> _Problem statement_
Please restate verbatim the lines that open the listing below, ending with the line in which "Caption: of THP1" occurs.

** Opening Available data block **

Column: 41467_2018_7620_MOESM6_ESM.xlsx-Splicing_Event_Overlap-Unnamed_3; 41467_2018_7620_MOESM6_ESM.xlsx-Splicing_Event_Overlap-Unnamed_9
Caption: of THP1 cells using either SRPK1 gRNA or treatment with 3 µM SPHINX31 for 2**4**  Supplementary Data 4
Genes (1272): AAAS, AASDHPPT, ABCB10, ABCB8, ABCE1, ABCF2, ABI1, ABRACL, ACACA, ACADVL, ACBD3, ACIN1, ACSL3, ACTL6A, ACTR2, ACTR3, ADAM9, ADARB1, ADAT2, ADD2, ADGRA2, ADI1, ADNP, AEBP2, AGO3, AGPAT3, AGPAT5, AGPS, AHCTF1, AHNAK, AHR, AIF1, AIMP1, AK3, AK9, AKAP9, AKT1S1, AKT2, ALCAM, ALDH3B1, ALDOA, ALG13, ALG3, ALS2, AMD1, ANAPC2, ANAPC5, ANGEL2, ANKRA2, ANKRD10, ANKRD13C, ANKRD17, ANKRD28, ANO6, ANP32A, ANP32E, ANXA4, ANXA5, AP1AR, AP3S1, AP5Z1, APEX1, APIP, APLP2, ARFGEF1, ARHGEF1, ARHGEF10, ARHGEF6, ARHGEF7, ARID2, ARL4A, ARL5A, ARL6IP6, ARLN, ARMC1, ARMC8, ARMCX4, ARPC5, ARPP19, ARRB1, ARSK, ASAH1, ASNS, ASPH, ASPSCR1, ATAD1, ATAD2, ATF4, ATG13, ATG3, ATG4B, ATP11B, ATP13A1, ATP2A2, ATP5IF1, ATP6AP2, ATP6V0A2, ATP6V0B, ATP6V1A, ATXN1, AUP1, AZIN1, AZU1, B2M, B3GAT3, BAG2, BAG6, BANF1, BAZ2A, BCAT1, BCCIP, BCKDHB, BCL11A, BCL2, BCL2L13, BCLAF1, BCOR, BEST1, BET1, BMP2K, BOLA3, BPHL, BPTF, BRCA2, BRD1, BRD4, BRWD1, BSG, BTAF1, BTF3, BTK, BUB3, BZW1, C11orf58, C19orf25, C1D, C1orf174, C1orf52, C2orf68, C5AR2, C5orf15, C6orf89, CAB39, CABLES1, CACNA2D4, CALM1, CAMKK1, CANX, CAPRIN1, CAPZA2, CARD8, CARHSP1, CARS2, CAST, CBFB, CBX3, CCDC14, CCDC32, CCDC59, CCDC77, CCDC82, CCDC90B, CCM2, CCNC, CCND3, CCNG1, CCNI, CCNL1, CCNL2, CCNT2, CCT8, CD151, CD164, CD33, CD4, CD46, CD47, CD70, CDC16, CDC23, CDC42SE1, CDC50A, CDC5L, CDC73, CDCA7, CDK1, CDK10, CDK12, CDK6, CDKN1B, CDKN2A, CDS2, CELF2, CENPH, CENPK, CENPN, CENPU, CEP170, CEP57, CHCHD2, CHCHD3, CHCHD7, CHLSN, CHORDC1, CHTOP, CIAO2A, CIBAR1, CIRBP, CKS2, CLIC4, CLINT1, CLK1, CLK3, CLN8, CLTC, CMPK1, CMTR2, CNBP, CNDP2, CNIH4, CNOT6L, CNOT7, CNTLN, COA1, COA5, COA6, COLGALT1, COMMD10, COMMD4, COMMD6, COMMD8, COPS2, COPS8, COQ4, CORO1C, COX11, COX6C, COX7A2L, CPEB2, CPNE3, CPNE5, CPSF6, CPSF7, CRBN, CREB1, CREBZF, CSDE1, CSE1L, CSMD3, CSNK2A2, CSTF3, CTBP1, CTBS, CTNNBIP1, CTSA, CTSC, CTSG, CTSH, CUL4A, CXXC5, CYCS, CYRIB, DARS1, DAZAP1, DAZAP2, DCAF7, DCPH1, DCTN4, DDA1, DDIT4, DDX17, DDX21, DDX23, DDX27, DDX52, DEF8, DEK, DELE1, DENND1A, DENND3, DEPDC1B, DGKE, DGKZ, DGUOK, DHFR, DHX9, DIDO1, DIMT1, DIS3, DLAT, DLD, DLGAP4, DMAC2, DMAC2L, DNAJB12, DNAJB6, DNAJC2, DNAJC21, DNM2, DOCK8, DPH3, DPM1, DPY19L4, DPYD, DR1, DRAM2, DRC8, DROSHA, DTWD1, DUT, DYNC1I2, DYNC1LI2, DYRK1B, E2F3, EBNA1BP2, EEA1, EEF1A1, EEF1D, EFR3A, EFTUD2, EGLN1, EHBP1L1, EIF1, EIF1AX, EIF2A, EIF2B5, EIF2S3, EIF3B, EIF3D, EIF3E, EIF3K, EIF3M, EIF4B, EIF4E2, EIF4G1, EIF4H, EIF5, EIF5A, EIF5B, ELOA, ELOC, ELOVL5, EMB, ENAH, ENDOV, ENKD1, ENOSF1, ENTR1, ENY2, EPS15L1, ERAP1, ERBIN, ERCC1, ERCC2, ERH, ERI1, ERICH1, ERP29, ESD, ETFA, EVL, EWSR1, EXD3, EXOC5, EXOSC8, FAHD2A, FAM111A, FAM120A, FAM3C, FAM76B, FAM91A1, FARP2, FARSA, FASTKD1, FBL, FBRSL1, FBXL17, FBXL3, FBXO3, FBXO5, FDFT1, FGFR1OP2, FIBCD1, FLNA, FLT3, FOXN2, FOXP4, FPGS, FUBP1, FUBP3, FUS, FXR1, FYN, G6PD, GAA, GABARAPL2, GABPA, GAK, GALNT1, GAPDH, GAPVD1, GART, GBE1, GCA, GCLM, GGCX, GGNBP2, GHITM, GIT2, GK, GLA, GLS, GMPR2, GNA13, GNAQ, GNAS, GNB4, GNL2, GNPDA2, GOLGA7, GOLIM4, GPALPP1, GPAT4, GPBP1L1, GPR107, GPR108, GRK2, GSDMD, GSE1, GSKIP, GTF2A1, GTF2H1, GTF2H3, GTF2IRD2B, GTF3A, GTF3C2, GTPBP4, H2AJ, H2AZ1, H3-3A, HCLS1, HDAC2, HDLBP, HEBP2, HEMK1, HERC2, HINT1, HLTF, HMGA1, HMGB1, HMGB2, HMGN2, HMGN3, HMGN5, HNRNPA1, HNRNPA1L3, HNRNPA2B1, HNRNPAB, HNRNPC, HNRNPD, HNRNPDL, HNRNPF, HNRNPH1, HNRNPH3, HNRNPR, HNRNPUL1, HP1BP3, HPRT1, HPS1, HPS4, HSP90AA1, HSPA13, HSPA4, HSPB1, HSPD1, HSPH1, HTT, HYCC1, IBTK, ICMT, IDH3A, IDI1, IER2, IFIH1, IFNAR1, IFT25, IKBKB, IKZF2, IL1RAP, ILF3, IMMP2L, IMPA1, ING3, INPP5D, INSIG1, INTS1, INTS3, INTS6, IPO5, IPO7, IPO9, IQCB1, IQCE, ISCA1, ISG20L2, ITFG2, ITGAE, ITM2B, ITPR1, ITSN1, IVD, IVNS1ABP, JMJD6, JOSD2, KBTBD6, KCTD18, KDM2B, KDM3B, KGD4, KIAA0513, KIF23, KIF5B, KMT2C, KMT5B, KPNA2, LAIR1, LAMP1, LAMP2, LAMTOR1, LANCL1, LARP1B, LBR, LCP2, LDHA, LDLRAD4, LEMD3, LENG8, LETMD1, LGALS1, LIG1, LIG4, LIMK2, LINS1, LMAN1, LMBR1, LMBRD1, LMBRD2, LMNB1, LMO2, LONP2, LRIF1, LRPPRC, LRRC41, LSM14A, LSM5, LTAP1, LUC7L, LUC7L3, LYPLA1, LYRM2, LYRM4, LYRM7, MACROH2A1, MAD2L1, MAD2L2, MAEA, MAGOHB, MAN1A1, MAN2A1, MAP3K1, MAP4K5, MARF1, MARK3, MASTL, MAT2A, MAT2B, MATR3, MAX, MBD5, MBNL1, MBOAT7, MBTD1, MCM3, MCM7, MCPH1, MDFIC, MDH2, MEA1, MEAF6, MECP2, MED10, MED21, MED22, MED28, MED4, MEF2C, MEF2D, MEIS2, METAP2, METRN, METTL21A, METTL26, METTL5, MGLL, MGST2, MIB1, MIER1, MIER3, MINDY2, MKRN1, MLC1, MLLT6, MMAB, MMGT1, MMS19, MOB3A, MPHOSPH6, MPHOSPH9, MPRIP, MPST, MPV17, MR1, MROH1, MRPL18, MRPL23, MRPL3, MRPL4, MRPL41, MRPL42, MRPL43, MRPL50, MRPL52, MRPS14, MRPS25, MSI2, MTA3, MTDH, MTERF4, MTFR1, MTHFD2, MTMR4, MTMR6, MTRF1, MYL12A, MYO1G, MYO9B, MYRF, MZT1, NABP1, NAIF1, NANOS1, NAP1L1, NAPG, NARF, NARS1, NARS2, NBPF1, NBR1, NCAM2, NCAPD3, NCBP2, NDFIP1, NDFIP2, NDUFA5, NDUFAF3, NDUFAF4, NDUFS2, NDUFV1, NEDD1, NEK6, NEK7, NEMF, NET1, NFE2L1, NFIC, NFXL1, NFYB, NIPSNAP3A, NIT1, NKD2, NMD3, NMT1, NPM1, NR4A2, NRAS, NSD1, NSUN2, NT5C3A, NTPCR, NUB1, NUCB2, NUCKS1, NUCLEOLIN, NUDT12, NUDT16, NUDT21, NUDT6, NUMA1, NUMB, NUP54, NUP58, NUP93, NUS1, NUSAP1, NXF1, NXT2, OAZ1, OGDH, ORAI2, ORMDL1, OSBPL8, OSGEP, OSTC, OTUD6B, OXCT1, P2RX1, PABPC1, PABPC4, PAFAH1B2, PAG1, PAICS, PAIP2, PAN3, PANK2, PAPOLA, PARK7, PARP8, PARVG, PCGF6, PCID2, PCMT1, PCNA, PCNP, PCNX1, PCSK7, PCYT2, PDCD2, PDCD5, PDS5B, PDXK, PFKP, PGAM1, PGGT1B, PGK1, PHB1, PHF20L1, PHLDB1, PI4K2B, PICALM, PIEZO1, PIGK, PIGP, PIH1D1, PIN4, PITRM1, PJA2, PKM, PLAC8, PLAGL1, PLEKHF2, PLS1, PLSCR1, PM20D2, PMAIP1, PML, PMPCB, PNISR, PNKD, PNN, POGK, POLR1A, POLR2B, POLR3E, POMP, PPA1, PPARA, PPIA, PPIG, PPP1CA, PPP1CC, PPP1R15B, PPP2R2D, PPP2R5C, PPP3CB, PPP4R3B, PPWD1, PRDX3, PRELID3B, PRKAA1, PRKCI, PRKCSH, PRKDC, PRMT2, PRP4K, PRPF3, PRPF31, PRPF39, PRPF40A, PRPF8, PRRC1, PSIP1, PSMA4, PSMA7, PSMB2, PSMC3, PSMC6, PSMD10, PSMD3, PSMD6, PSMD8, PSPH, PSTK, PTBP3, PTCD3, PTGER4, PTGES3, PTK2B, PTMA, PTOV1, PTP4A1, PTPN12, PTRH1, PUM2, PWWP2A, PXK, QKI, QTRT1, R3HCC1, RAB11FIP2, RAB14, RAB1A, RAB2A, RAB40B, RAB6A, RABEP2, RABL2B, RAD1, RAD17, RAN, RANBP9, RAP1A, RAP1B, RAP2C, RB1, RB1CC1, RBIS, RBM17, RBM25, RBM26, RBM28, RBM3, RBM39, RBM45, RBM8A, RBPJ, RC3H2, RCHY1, RCN2, RCOR3, RCSD1, RECQL, RER1, RFC3, RFK, RFXAP, RGS12, RIC8A, RIDA, RIF1, RINT1, RMDN1, RMND5B, RNF11, RNF19A, RNF213, RNF44, ROCK1, RP2, RPAIN, RPAP2, RPE, RPL10A, RPL11, RPL12, RPL14, RPL15, RPL19, RPL22, RPL22L1, RPL27, RPL28, RPL29, RPL30, RPL31, RPL34, RPL35, RPL35A, RPL37, RPL37A, RPL38, RPL41, RPL6, RPL7, RPL7L1, RPL8, RPL9, RPLP0, RPLP1, RPRD1A, RPS12, RPS14, RPS15, RPS16, RPS19, RPS21, RPS23, RPS24, RPS25, RPS26, RPS27, RPS27A, RPS27L, RPS28, RPS4X, RPS6, RPS6KA1, RPS9, RRAGD, RRN3, RRP8, RSL1D1, RSL24D1, RSRC1, RUNX2, RUVBL1, RXRA, SACS, SAFB2, SAMSN1, SAMTOR, SAP18, SAP30L, SAR1B, SARAF, SAV1, SCAF11, SCAMP1, SCAPER, SCLT1, SCML2, SCYL2, SDCBP, SDF4, SDHAF3, SDHC, SEC23B, SEC24B, SEC24D, SEC62, SEC63, SELENOI, SEMA4D, SERBP1, SERINC1, SERP1, SET, SETD7, SETDB2, SF1, SF3A3, SF3B1, SFPQ, SH3BGRL, SH3YL1, SHOC2, SIN3B, SINHCAF, SIRT1, SLC16A1, SLC16A3, SLC20A2, SLC25A19, SLC25A32, SLC25A36, SLC25A40, SLC25A46, SLC30A5, SLC33A1, SLC35F5, SLC35G1, SLC38A10, SLC38A2, SLC39A10, SLC39A7, SLC39A9, SLC44A1, SLC71A1, SLFN11, SMC4, SMIM14, SMIM15, SMIM30, SMS, SNRNP70, SNRPA1, SNRPD2, SNRPE, SNU13, SNX1, SNX20, SNX3, SOD1, SON, SP3, SPART, SPATA33, SPCS2, SPCS3, SPEN, SPIDR, SPTSSA, SPTY2D1, SQSTM1, SREK1, SRGN, SRP14, SRP54, SRP72, SRP9, SRRM1, SRRT, SRSF11, SRSF3, SRSF5, SRSF6, SRSF7, ST13, ST7L, STAT6, STING1, STK26, STMP1, STT3B, STX10, STX4, STXBP3, SUB1, SUCLA2, SUCLG2, SUCO, SUGP2, SUMO1, SUPT20H, SUZ12, SYNJ2, SYPL1, TADA1, TAF5L, TAF8, TAF9, TAOK3, TARBP1, TARDBP, TBC1D31, TBCA, TBCD, TBKBP1, TBL1XR1, TCAIM, TCEA1, TCEA2, TCEAL8, TCERG1, TCF12, TCF3, TDP2, TFEC, TFRC, THAP6, THEM4, THG1L, THRA, TIAL1, TIMCC, TIMMDC1, TKT, TM2D1, TM9SF2, TM9SF3, TMA16, TMA7, TMBIM6, TMCO1, TMED2, TMED5, TMEM106B, TMEM123, TMEM161B, TMEM165, TMEM167A, TMEM177, TMEM18, TMEM201, TMEM219, TMEM230, TMEM243, TMEM259, TMEM260, TMEM267, TMEM41B, TMEM50B, TMEM59, TMEM64, TMEM65, TMOD3, TMPO, TMSB4X, TMX1, TNPO1, TNRC6B, TOMM20, TOMM22, TOP1, TOP2A, TP53I13, TPGS2, TPI1, TPM3, TPRA1, TRA2A, TRA2B, TRABD, TRAF3, TRAFD1, TRAM1, TRIM23, TRIM33, TRIM41, TRIM65, TRIQK, TRMU, TRNT1, TRUB1, TSC1, TTC14, TTC17, TTC32, TTC33, TTF2, TUBB6, TUBGCP3, TWF1, TWSG1, TXNDC17, TXNDC9, UBA1, UBA3, UBA52, UBC, UBE2B, UBE2D1, UBE2D2, UBE2D3, UBE2E1, UBE2G2, UBE2I, UBE2J1, UBE2K, UBE2S, UBE2V2, UBP1, UBR3, UBTF, UBXN2A, UBXN4, UBXN7, UCK2, UEVLD, UFD1, UGP2, UHMK1, UMPS, UNG, UNK, UNKL, UQCRB, UQCRC2, UQCRH, USO1, USP11, USP14, USP3, USP42, USP48, USP7, USP8, UTP25, UTP6, VAMP4, VAPA, VEZT, VIRMA, VMA22, VPS13A, VPS26B, VPS26C, VPS41, VSIG10, VTA1, VTI1A, VWA5A, WAPL, WARS1, WASHC4, WDFY1, WDR12, WDR18, WDR27, WDR44, WDR45B, WDR55, WIPI2, WIZ, WT1, WWP1, XPO1, XPO6, XPOT, YIPF4, YTHDF1, YTHDF3, YWHAE, YWHAZ, YY1, ZBTB1, ZBTB11, ZBTB33, ZBTB35, ZCCHC10, ZCCHC9, ZDHHC14, ZDHHC2, ZDHHC20, ZDHHC24, ZDHHC6, ZFAND1, ZFPM1, ZFTRAF1, ZFY, ZMPSTE24, ZNF12, ZNF226, ZNF251, ZNF263, ZNF280D, ZNF283, ZNF326, ZNF428, ZNF431, ZNF44, ZNF444, ZNF451, ZNF569, ZNF644, ZNF678, ZNF770, ZNF800, ZNF862, ZNF91, ZNRF2, ZRANB2, ZXDC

** Closing Available data block **

> _Response box_
Column: 41467_2018_7620_MOESM6_ESM.xlsx-Splicing_Event_Overlap-Unnamed_3; 41467_2018_7620_MOESM6_ESM.xlsx-Splicing_Event_Overlap-Unnamed_9
Caption: of THP1 cells using either SRPK1 gRNA or treatment with 3 µM SPHINX31 for 2**4**  Supplementary Data 4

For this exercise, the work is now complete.